Jueves 23, 20 hs, Teatro Avenida
Un recrudecimiento del conflicto municipal obliga a suspender algunas
funciones. Felices por el franco inesperado, un par de elencos aprovechan
para ver Perséphone, de Bob Wilson y el público argentino
para pedir autógrafos. Adentro, contraste total entre la sala
y la puesta: el barroco español del Avenida contra la pureza
high tech de Wilson. Esta vez, sin embargo, todo fluye: no hay nada
que el eclecticismo estético de Wilson no pueda absorber. Esa
capacidad de asimilación es la que lo emparenta con el discurso
de la publicidad, tan hiperactual que siempre parece estar reciclando
algo del día anterior. Cosas que desfilan por mi cabeza durante
la obra: una botella de Gancia, un Alfa Romeo, un traje de Hugo Boss.

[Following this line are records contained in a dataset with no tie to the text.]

ST20, ST3GAL1, ST3GAL2, ST3GAL3, ST3GAL4, ST3GAL5, ST6GAL1, ST6GAL2, ST6GALNAC1, ST6GALNAC2, ST6GALNAC3, ST6GALNAC4, ST6GALNAC6, ST7, ST7L, ST8SIA1, ST8SIA4, ST8SIA5, ST8SIA6, STAB2, STAC, STAC3, STAG1, STAG3, STAM,
STAMBP, STAP2, STAR, STARD10, STARD13, STARD4, STARD5, STARD6, STARD7, STARD8, STARD9, STAT1, STAT2, STAT3, STAT4, STAT5A, STAT5B, STAT6, STAU1, STAU2, STC1, STC2, STEAP1, STEAP1B, STEAP2,
STEAP3, STEAP4, STIL, STIM1, STIM2, STIMATE, STIMATE-MUSTN1, STING1, STIP1, STK10, STK11, STK11IP, STK16, STK17A, STK17B, STK24, STK25, STK3, STK31, STK32A, STK32B, STK32C, STK33, STK35, STK36,
STK38L, STK40, STKLD1, STMN1, STMN2, STMN3, STMND1, STMP1, STN1, STOML1, STOML2, STON1, STON2, STOX1, STOX2, STPG1, STPG2, STPG4, STRA6, STRADA, STRADB, STRBP, STRIP1, STRIP2, STRN,
STRN3, STRN4, STT3A, STT3B, STUM, STX10, STX11, STX16, STX18, STX1A, STX1B, STX2, STX3, STX4, STX5, STX6, STX7, STX8, STXBP1, STXBP2, STXBP3, STXBP4, STXBP5, STXBP5L, STXBP6,
STYK1, STYX, STYXL2, SUB1, SUCLA2, SUCLG1, SUCLG2, SUCO, SUDS3, SUFU, SUGCT, SUGP2, SULF1, SULF2, SULT1A1, SULT1A2, SULT1C4, SULT4A1, SULT6B1, SUMF1, SUMF2, SUMO1, SUMO2, SUMO4, SUN1,
SUN2, SUN3, SUOX, SUPT16H, SUPT20H, SUPT3H, SUPT4H1, SUPT5H, SUPT6H, SUPT7L, SUPV3L1, SURF1, SURF4, SUSD1, SUSD4, SUSD5, SUSD6, SUV39H2, SUZ12, SV2A, SV2B, SV2C, SVBP, SVEP1, SVIL,
SVIP, SVOP, SVOPL, SWI5, SWT1, SYBU, SYCE1, SYCE1L, SYCE2, SYCN, SYCP1, SYCP2, SYCP2L, SYDE2, SYF2, SYK, SYMPK, SYN2, SYN3, SYNC, SYNCRIP, SYNDIG1, SYNDIG1L, SYNE1, SYNE2,
SYNE3, SYNE4, SYNGAP1, SYNGR1, SYNGR3, SYNGR4, SYNJ1, SYNJ2, SYNJ2BP, SYNJ2BP-COX16, SYNPO, SYNPO2, SYNPO2L, SYNPR, SYNRG, SYPL1, SYS1, SYS1-DBNDD2, SYSRN, SYT1, SYT10, SYT12, SYT13, SYT14, SYT16,
SYT17, SYT2, SYT3, SYT5, SYT7, SYT9, SYTL1, SYTL2, SYTL3, SYTL4, SYVN1, SZRD1, SZT2, TAB2, TAB3, TAC1, TAC3, TACC1, TACC2, TACC3, TACO1, TACR1, TACR2, TACR3, TADA1,
TADA2B, TAF10, TAF11, TAF12, TAF13, TAF15, TAF1A, TAF1B, TAF1D, TAF1L, TAF2, TAF3, TAF4, TAF4B, TAF5, TAF5L, TAF6, TAF6L, TAF7, TAF8, TAF9, TAFA2, TAFAZZIN, TAGLN, TAGLN2,
TAGLN3, TAL1, TALDO1, TAMALIN, TANC1, TANC2, TANGO2, TANGO6, TANK, TAOK1, TAOK2, TAOK3, TAP1, TAP2, TAPBP, TAPBPL, TAPT1, TARBP1, TARBP2, TARDBP, TARS1, TARS2, TARS3, TAS2R14, TAS2R41,
TAS2R5, TASOR, TASOR2, TAT, TATDN1, TATDN2, TATDN3, TAX1BP3, TBATA, TBC1D1, TBC1D10A, TBC1D10B, TBC1D13, TBC1D14, TBC1D15, TBC1D16, TBC1D17, TBC1D19, TBC1D2, TBC1D20, TBC1D22A, TBC1D23, TBC1D24, TBC1D26, TBC1D28,
TBC1D29P, TBC1D2B, TBC1D30, TBC1D31, TBC1D32, TBC1D4, TBC1D5, TBC1D7, TBC1D8, TBC1D9, TBC1D9B, TBCA, TBCB, TBCC, TBCCD1, TBCD, TBCE, TBCEL, TBCK, TBK1, TBKBP1, TBL1X, TBL1XR1, TBL2, TBL3,
TBP, TBPL1, TBPL2, TBR1, TBX10, TBX19, TBX20, TBX21, TBX4, TBX5, TBX6, TBXA2R, TBXAS1, TC2N, TCAF1, TCAIM, TCEA1, TCEA2, TCEA3, TCEAL4, TCEAL9, TCEANC2, TCERG1, TCF12, TCF19,
TCF20, TCF21, TCF24, TCF25, TCF4, TCF7, TCF7L1, TCF7L2, TCFL5, TCHHL1, TCHP, TCIRG1, TCL1A, TCL1B, TCN2, TCOF1, TCP1, TCP10L, TCP11, TCP11L1, TCP11L2, TCTN1, TCTN2, TCTN3, TDG,
TDH, TDP1, TDP2, TDRD1, TDRD10, TDRD12, TDRD15, TDRD3, TDRD5, TDRD6, TDRD7, TDRD9, TDRKH, TDRP, TEAD1, TEAD2, TEAD3, TEAD4, TEC, TECPR1, TECPR2, TECR, TECTA, TEDC1, TEF,
TEFM, TEKT1, TEKT2, TEKT3, TEKT4, TELO2, TEN1, TENM2, TENM3, TENM4, TENT2, TENT4A, TENT4B, TENT5A, TENT5C, TENT5D, TEP1, TERB1, TERB2, TERF1, TERF2, TERF2IP, TES, TESC, TESK1,
TESK2, TESMIN, TESPA1, TET1, TET2, TET3, TEX10, TEX101, TEX12, TEX14, TEX15, TEX19, TEX2, TEX22, TEX26, TEX261, TEX264, TEX28, TEX30, TEX35, TEX36, TEX38, TEX48, TEX53, TEX55,
TEX56P, TEX9, TFAM, TFAP2A, TFAP2C, TFAP2E, TFAP4, TFB2M, TFCP2, TFDP1, TFDP2, TFDP3, TFEB, TFG, TFIP11, TFPI, TFPI2, TFPT, TFR2, TFRC, TG, TGDS, TGFA, TGFB1, TGFB1I1,
TGFB2, TGFB3, TGFBI, TGFBR1, TGFBR2, TGFBR3, TGFBRAP1, TGIF1, TGIF2, TGM2, TGM3, TGM5, TGM7, TGS1, THADA, THAP1, THAP10, THAP11, THAP12, THAP2, THAP3, THAP4, THAP5, THAP7, THAP8,
THAP9, THBD, THBS1, THBS2, THBS3, THBS4, THEM4, THEM5, THEMIS2, THNSL1, THOC1, THOC3, THOC5, THOP1, THPO, THRA, THRAP3, THRB, THRSP, THSD1, THSD4, THSD7A, THTPA, THUMPD2, THUMPD3,
THY1, THYN1, TIA1, TIAL1, TIAM1, TIAM2, TICAM1, TICAM2, TIE1, TIFA, TIGAR, TIGD1, TIGD2, TIGD3, TIGD4, TIGD5, TIGD6, TIGD7, TIGIT, TIMELESS, TIMM10B, TIMM13, TIMM17A, TIMM22, TIMM23,
TIMM23B, TIMM29, TIMM44, TIMM8B, TIMM9, TIMP2, TINAGL1, TINCR, TINF2, TIPARP, TIPE1, TIPE3, TIPIN, TIPRL, TIRAP, TJAP1, TJP1, TJP2, TJP3, TK1, TK2, TKFC, TKT, TKTL1, TLCD1,
TLCD2, TLCD3A, TLCD3B, TLCD4, TLCD4-RWDD3, TLCD5, TLE1, TLE2, TLE3, TLE4, TLE5, TLE6, TLK1, TLK2, TLL1, TLL2, TLN1, TLN2, TLNRD1, TLR10, TLR4, TLR5, TLX1, TLX2, TLX3,
TM2D1, TM2D3, TM4SF1, TM4SF19, TM4SF20, TM4SF4, TM6SF1, TM7SF3, TM9SF1, TM9SF4, TMA7, TMBIM4, TMBIM6, TMC1, TMC2, TMC4, TMC5, TMC6, TMC7, TMCC1, TMCC2, TMCC3, TMCO1, TMCO5A, TMCO6,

Tengo la impresión de que si pudiera meterlas en el escenario,
todas esas cosas se freirían en el acto, como papas-bastón
en aceite hirviendo. Perséphone es pulcra y enceguecedora como
una contratapa de Vogue, y Wilson con su inconcebible alter ego
musical, Philip Glass parece ahora una versión sosegada
de Peter Greenaway. De Einstein on the beach hasta hoy, mucha agua pasó
bajo el puente de la imagen. Wilson alguna vez la usó para deshacer
el teatro, pero la imagen siguió adelante, se multiplicó,
se adueñó del mundo y deshizo a Wilson.
Domingo
26, 17 hs, Teatro Alvear
El festival agoniza. Todo el mundo se prepara para la fiesta de
cierre, a partir de las 24, en Tago Mago, una especie de carpa muy cerca
de donde se estrelló el avión de LAPA. Poca gente en el
teatro. Flota un clima de exclusividad y desazón muy parecido
al que reina en los supermercados de las ciudades balnearias la primera
semana de marzo, cuando el grueso de los turistas acaba de irse y los
repositores de mercadería aún no han llegado. Todo el
mundo espera la obra de Trisha Brown, que el programa anuncia en primer
término. Aparece una bailarina canosa que gira, se despoja de
algo de ropa, se detiene frente a un ventilador de pie y por fin se
mueve alrededor de una silla, mientras suena una voz de mujer que recita
un texto poético-filosófico. Un nuevo vistazo al programa
confirma que no es Trisha Brown sino Noemí Lapzeson, y que la
voz que se oye, tropezando en varias oportunidades con la palabra signo,
es su propia voz. Tropezón no es caída. Luego dos bailarines
una japonesa, un norteamericano ejecutan sucesivamente la
coreografía que Jennifer Müller imaginó para las
Obras Completas de Tracy Chapman. Todo tiene un aire precario y apurado,
como de valija hecha a último momento. (Idea para otra tesis
de doctorado: los bailarines son una forma de vida detenida en medio
de su evolución, cuando todavía no sabían si querían
ser peces y nadar, ser aves y volar o ser reptiles y reptar.) La tercera
es la vencida: simple, nítida, anti-seductora, la obra de Trisha
Brown, apuntalada por la música y el vestido diseñados
por Robert Rauschenberg, es un breve bloque de felicidad que sosiega
los ánimos caldeados del público. A la salida, Omar Chabán
se niega a hacer comentarios sobre el espectáculo. Prefiere derramar
elogios sobre la fiesta de cumpleaños de Javier Lúquez,
celebrada el jueves 23 en el Tatersaal del hipódromo de Palermo.
De cada tres chicas había una lindísima, dice.
Y la comida, bárbara. ¿Dónde
queda Tago Mago?, pregunta alguien con desgano.